### About this exercise:
Some of the lines below need repeating. Reproduce exactly those between the lines holding "glutamate dehydrogenase: E5675_02665." and "by nitrilase: E5675_13120.", inclusive.

### Extracted material:

Path2Models BMID000000141366: Lysine degradation
Organism: Staphylococcus saprophyticus subsp. saprophyticus (strain ATCC 15305 / DSM 20229)
8 reactions and 10 genes.
The model assigns no subsystems; reactions are grouped by the KEGG pathway of their KEGG reaction. Arrows are two-way because the pipeline did not curate directions.

- CoA + acetoacetyl-CoA(4-) <=> 2 acetyl-CoA(4-) in the intracellular. Acetyl-CoA:acetyl-CoA C-acetyltransferase (EC 2.3.1.16, 2.3.1.9), encoded by SSP_RS01580 [SSP0325] or SSP_RS10725 [SSP2145].
- a 2-oxocarboxylate + D-lysinium(1+) <=> a D-amino acid + 6-amino-2-oxohexanoic acid zwitterion in the intracellular. D-Lysine:2-oxocarboxylate aminotransferase (EC 2.6.1.21), encoded by dat [SSP1013].
- 2 H2O + Protein N6,N6,N6-trimethyl-L-lysine <=> N(6),N(6),N(6)-trimethyl-L-lysine + 2 protein polypeptide chain in the intracellular. R04313 (EC 3.4.-.-), encoded by SSP_RS06240 [SSP1225].
- 2 H(+) + 2-oxoadipate(2-) + Enzyme N6-(lipoyl)lysine <=> CO(2) + [Dihydrolipoyllysine-residue succinyltransferase] S-glutaryldihydrolipoyllysine in the intracellular. 2-Oxoadipate:lipoamde 2-oxidoreductase(decarboxylating and acceptor-succinylating) (EC 1.2.4.2), encoded by SSP_RS06740 [SSP1325].
- dihydrolipoylprotein + glutaryl-CoA(5-) <=> CoA + [Dihydrolipoyllysine-residue succinyltransferase] S-glutaryldihydrolipoyllysine in the intracellular. Glutaryl-CoA:dihydrolipoamide S-succinyltransferase (EC 2.3.1.61), encoded by sucB [SSP1326].
- CO(2) + crotonoyl-CoA(4-) + a reduced electron-transfer flavoprotein <=> Electron-transferring flavoprotein + glutaryl-CoA(5-) in the intracellular. Glutaryl-CoA:(acceptor) 2,3-oxidoreductase (decarboxylating) (EC 1.3.8.6, 1.3.99.7), encoded by fadE [SSP2425].
- H(+) + NADH(2-) + acetoacetyl-CoA(4-) <=> (S)-3-hydroxybutanoyl-CoA(4-) + NAD(+) in the intracellular. (S)-3-Hydroxybutanoyl-CoA:NAD+ oxidoreductase (EC 1.1.1.157, 1.1.1.211, 1.1.1.35), encoded by fadB [SSP2424].
- H2O + NAD(+) + 4-trimethylammoniobutanal <=> 2 H(+) + NADH(2-) + 4-(trimethylammonio)butanoate in the intracellular. 4-Trimethylammoniobutanal:NAD+ 1-oxidoreductase (EC 1.2.1.3, 1.2.1.47), encoded by SSP_RS03765 [SSP0762] or SSP_RS04320 [SSP0871].

Genes: fadB, SSP_RS01580, SSP_RS10725, dat, SSP_RS06240, SSP_RS06740, fadE, SSP_RS03765, SSP_RS04320, sucB
Gluconobacter oxydans 621H SEED model (ModelSEED/ProjectNotebooks): Coenzyme A Biosynthesis
Organism: Gluconobacter oxydans 621H
8 reactions and 6 genes.

- ATP + beta-Alanine + Pantoate → PPi + AMP + PAN in the cytosol. (R)-Pantoate:beta-alanine ligase (AMP-forming) (EC 6.3.2.1), encoded by peg.1659.
- ATP + PAN ⇌ ADP + 4-phosphopantothenate in the cytosol. ATP:pantothenate 4'-phosphotransferase (EC 2.7.1.33), encoded by peg.79.
- ATP + L-Cysteine + 4-phosphopantothenate → PPi + AMP + (R)-4'-Phosphopantothenoyl-L-cysteine in the cytosol. (R)-4'-Phosphopantothenate:L-cysteine ligase (EC 6.3.2.5), encoded by peg.2429.
- H+ + (R)-4'-Phosphopantothenoyl-L-cysteine → CO2 + Phosphopantetheine in the cytosol. N-[(R)-4'-Phosphopantothenoyl]-L-cysteine carboxy-lyase (EC 4.1.1.36), encoded by peg.2429.
- ATP + Phosphopantetheine ⇌ PPi + Dephospho-CoA in the cytosol. ATP:pantetheine-4'-phosphate adenylyltransferase (EC 2.7.7.3), encoded by peg.861.
- ATP + Dephospho-CoA → ADP + CoA in the cytosol. ATP:dephospho-CoA 3'-phosphotransferase (EC 2.7.1.24), encoded by peg.1897.
- CTP + L-Cysteine + 4-phosphopantothenate → PPi + CMP + (R)-4'-Phosphopantothenoyl-L-cysteine in the cytosol. phosphopantothenate-cysteine ligase (EC 6.3.2.5), encoded by peg.2429.
- NADP + Pantoate ⇌ NADPH + H+ + 2-Dehydropantoate in the cytosol. (R)-Pantoate:NADP+ 2-oxidoreductase (EC 1.1.1.169), encoded by peg.1059.
# Nitrogen metabolism - Sphingopyxis sp. PAMC25046
KEGG pathway sphx00910
Organism: Sphingopyxis sp. PAMC25046 (Prokaryotes > Bacteria > Alphaproteobacteria > Sphingopyxis)
Only part of this genome's gene assignments is listed here.
Class: Metabolism > Energy metabolism

Assimilatory nitrate reduction, nitrate => ammonia (module M00531, complete in this genome):
1) Nitrate => Nitrite. Reaction R00791 or R00794 or R00796 or R00798. No gene of this genome is placed on this step.
2) Nitrite => Ammonia. Ammonia + 3 NAD+ + 2 H2O <=> Nitrite + 3 NADH + 3 H+ (R00787, EC 1.7.1.4). Catalysed by nitrite reductase [NAD(P)H] small subunit: nirD (E5675_21350); nitrite reductase [NAD(P)H] large subunit: E5675_21355. Alternatively: Ammonia + 3 NADP+ + 2 H2O <=> Nitrite + 3 NADPH + 3 H+ (R00789, EC 1.7.1.4). Catalysed by nitrite reductase [NAD(P)H] small subunit: nirD; nitrite reductase [NAD(P)H] large subunit: E5675_21355.

Further reactions:
* Ammonia => L-Glutamine. ATP + L-Glutamate + Ammonia <=> ADP + Orthophosphate + L-Glutamine (R00253, EC 6.3.1.2). Catalysed by glutamine synthetase: glnA (E5675_02980), E5675_11555, E5675_11565.
* L-Glutamate <=> Ammonia. L-Glutamate + NAD+ + H2O <=> 2-Oxoglutarate + Ammonia + NADH + H+ (R00243, EC 1.4.1.2). Catalysed by glutamate dehydrogenase: E5675_02665.
* L-Glutamate <=> Ammonia. L-Glutamate + NADP+ + H2O <=> 2-Oxoglutarate + Ammonia + NADPH + H+ (R00248, EC 1.4.1.13, 1.4.1.4). Catalysed by glutamate dehydrogenase (NADP+): E5675_01285; glutamate synthase (NADPH) large chain: gltB (E5675_05320); glutamate synthase (NADPH) small chain: E5675_05330.
* L-Glutamine => L-Glutamate. 2 L-Glutamate + NADP+ <=> L-Glutamine + 2-Oxoglutarate + NADPH + H+ (R00114, EC 1.4.1.13). Catalysed by glutamate synthase (NADPH) large chain: gltB; glutamate synthase (NADPH) small chain: E5675_05330.
* CO2 => HCO3-. HCO3- + H+ <=> CO2 + H2O (R10092, EC 4.2.1.1). Catalysed by carbonic anhydrase: E5675_10590, E5675_12845.
* 2-Nitropropane => Nitrite. Ethylnitronate + Oxygen + Reduced FMN <=> Acetaldehyde + Nitrite + FMN + H2O (R00025, EC 1.13.12.16). Catalysed by nitronate monooxygenase: E5675_06875, E5675_07290.
* Nitrile => Ammonia. Nitrile + 2 H2O <=> Carboxylate + Ammonia (R00540, EC 3.5.5.1). Catalysed by nitrilase: E5675_13120.

Other genes on the map:
* E5675_00005: NarK/NasA family nitrate transporter [K02575]

Modules complete in this genome:
* Assimilatory nitrate reduction, nitrate => ammonia (M00531)
One subsystem of AGORA2 Clostridium botulinum F str Langeland, a genome-scale metabolic model of Clostridium botulinum F str Langeland, version 2.01: 11 reactions and 11 genes.

1. adenylsuccinate lyase, EC 4.3.2.2
   N6-(1,2-Dicarboxyethyl)-AMP ⇌ AMP + Fumarate  (cytosol)
   Genes: (CLI_RS11945 or WP_012100360.1) or (WP_012100360.1 or CLI_RS11945)

2. adenylosuccinate lyase, EC 4.3.2.2
   (S)-2-[5-Amino-1-(5-phospho-D-ribosyl)imidazole-4-carboxamido]succinate ⇌ 5-Amino-1-(5-Phospho-D-ribosyl)imidazole-4-carboxamide + Fumarate  (cytosol)
   Genes: (WP_012100360.1 or CLI_RS11945) or (CLI_RS11945 or WP_012100360.1)

3. Phosphoribosylaminoimidazolecarboxamide Formyltransferase, EC 2.1.2.3
   10-Formyltetrahydrofolate + 5-Amino-1-(5-Phospho-D-ribosyl)imidazole-4-carboxamide ⇌ 5-Formamido-1-(5-phospho-D-ribosyl)imidazole-4-carboxamide + 5,6,7,8-Tetrahydrofolate  (cytosol)
   Genes: 441772.13.2850_12.peg

4. IMP Cyclohydrolase, EC 2.1.2.3, 3.5.4.10
   H2O + IMP ⇌ 5-Formamido-1-(5-phospho-D-ribosyl)imidazole-4-carboxamide  (cytosol)
   Genes: 441772.13.2850_12.peg

5. Glutamine Phosphoribosyldiphosphate Amidotransferase, EC 2.4.2.14
   L-glutamine + H2O + 5-Phospho-alpha-D-ribose 1-diphosphate → L-glutamate + Diphosphate + 5-Phospho-beta-D-ribosylamine  (cytosol)
   Genes: 441772.13.2853.peg or 441772.13.2887.peg

6. phosphoribosylglycinamide synthetase, EC 6.3.4.13
   ATP + Glycine + 5-Phospho-beta-D-ribosylamine → ADP + N1-(5-Phospho-D-ribosyl)glycinamide + H+ + phosphate  (cytosol)
   Genes: 441772.13.2849.peg

7. phosphoribosylglycinamide formyltransferase, irreversible, EC 2.1.2.2
   10-Formyltetrahydrofolate + N1-(5-Phospho-D-ribosyl)glycinamide → N2-Formyl-N1-(5-phospho-D-ribosyl)glycinamide + H+ + 5,6,7,8-Tetrahydrofolate  (cytosol)
   Genes: 441772.13.2851_3.peg

8. Phosphoribosylformylglycinamidine Synthase, EC 6.3.5.3
   ATP + N2-Formyl-N1-(5-phospho-D-ribosyl)glycinamide + L-glutamine + H2O → ADP + 2-(Formamido)-N1-(5-phospho-D-ribosyl)acetamidine + L-glutamate + H+ + phosphate  (cytosol)
   Genes: 441772.13.2555_5_6.peg or 441772.13.2555_5_6.peg

9. phosphoribosylaminoimidazole synthase, EC 6.3.3.1
   ATP + 2-(Formamido)-N1-(5-phospho-D-ribosyl)acetamidine → ADP + 5-amino-1-(5-phospho-D-ribosyl)imidazole + 2 H+ + phosphate  (cytosol)
   Genes: 441772.13.2852_8.peg

10. Phosphoribosylaminoimidazole carboxylase, EC 4.1.1.21
   5-amino-1-(5-phospho-D-ribosyl)imidazole + ATP + Bicarbonate → 5-amino-1-(5-phospho-D-ribosyl)imidazole-4-carboxylate + ADP + H+ + phosphate  (cytosol)
   Genes: 441772.13.2855_22.peg

11. phosphoribosylaminoimidazolesuccinocarboxamide synthase, EC 6.3.2.6
   5-amino-1-(5-phospho-D-ribosyl)imidazole-4-carboxylate + L-aspartate + ATP → (S)-2-[5-Amino-1-(5-phospho-D-ribosyl)imidazole-4-carboxamido]succinate + ADP + H+ + phosphate  (cytosol)
   Genes: 441772.13.2854_10.peg

Genes: CLI_RS11945, WP_012100360.1, 441772.13.2850_12.peg, 441772.13.2855_22.peg, 441772.13.2851_3.peg, 441772.13.2853.peg, 441772.13.2887.peg, 441772.13.2849.peg, 441772.13.2852_8.peg, 441772.13.2854_10.peg, 441772.13.2555_5_6.peg

Subsystem: Purine synthesis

### Answer box:
* L-Glutamate <=> Ammonia. L-Glutamate + NAD+ + H2O <=> 2-Oxoglutarate + Ammonia + NADH + H+ (R00243, EC 1.4.1.2). Catalysed by glutamate dehydrogenase: E5675_02665.
* L-Glutamate <=> Ammonia. L-Glutamate + NADP+ + H2O <=> 2-Oxoglutarate + Ammonia + NADPH + H+ (R00248, EC 1.4.1.13, 1.4.1.4). Catalysed by glutamate dehydrogenase (NADP+): E5675_01285; glutamate synthase (NADPH) large chain: gltB (E5675_05320); glutamate synthase (NADPH) small chain: E5675_05330.
* L-Glutamine => L-Glutamate. 2 L-Glutamate + NADP+ <=> L-Glutamine + 2-Oxoglutarate + NADPH + H+ (R00114, EC 1.4.1.13). Catalysed by glutamate synthase (NADPH) large chain: gltB; glutamate synthase (NADPH) small chain: E5675_05330.
* CO2 => HCO3-. HCO3- + H+ <=> CO2 + H2O (R10092, EC 4.2.1.1). Catalysed by carbonic anhydrase: E5675_10590, E5675_12845.
* 2-Nitropropane => Nitrite. Ethylnitronate + Oxygen + Reduced FMN <=> Acetaldehyde + Nitrite + FMN + H2O (R00025, EC 1.13.12.16). Catalysed by nitronate monooxygenase: E5675_06875, E5675_07290.
* Nitrile => Ammonia. Nitrile + 2 H2O <=> Carboxylate + Ammonia (R00540, EC 3.5.5.1). Catalysed by nitrilase: E5675_13120.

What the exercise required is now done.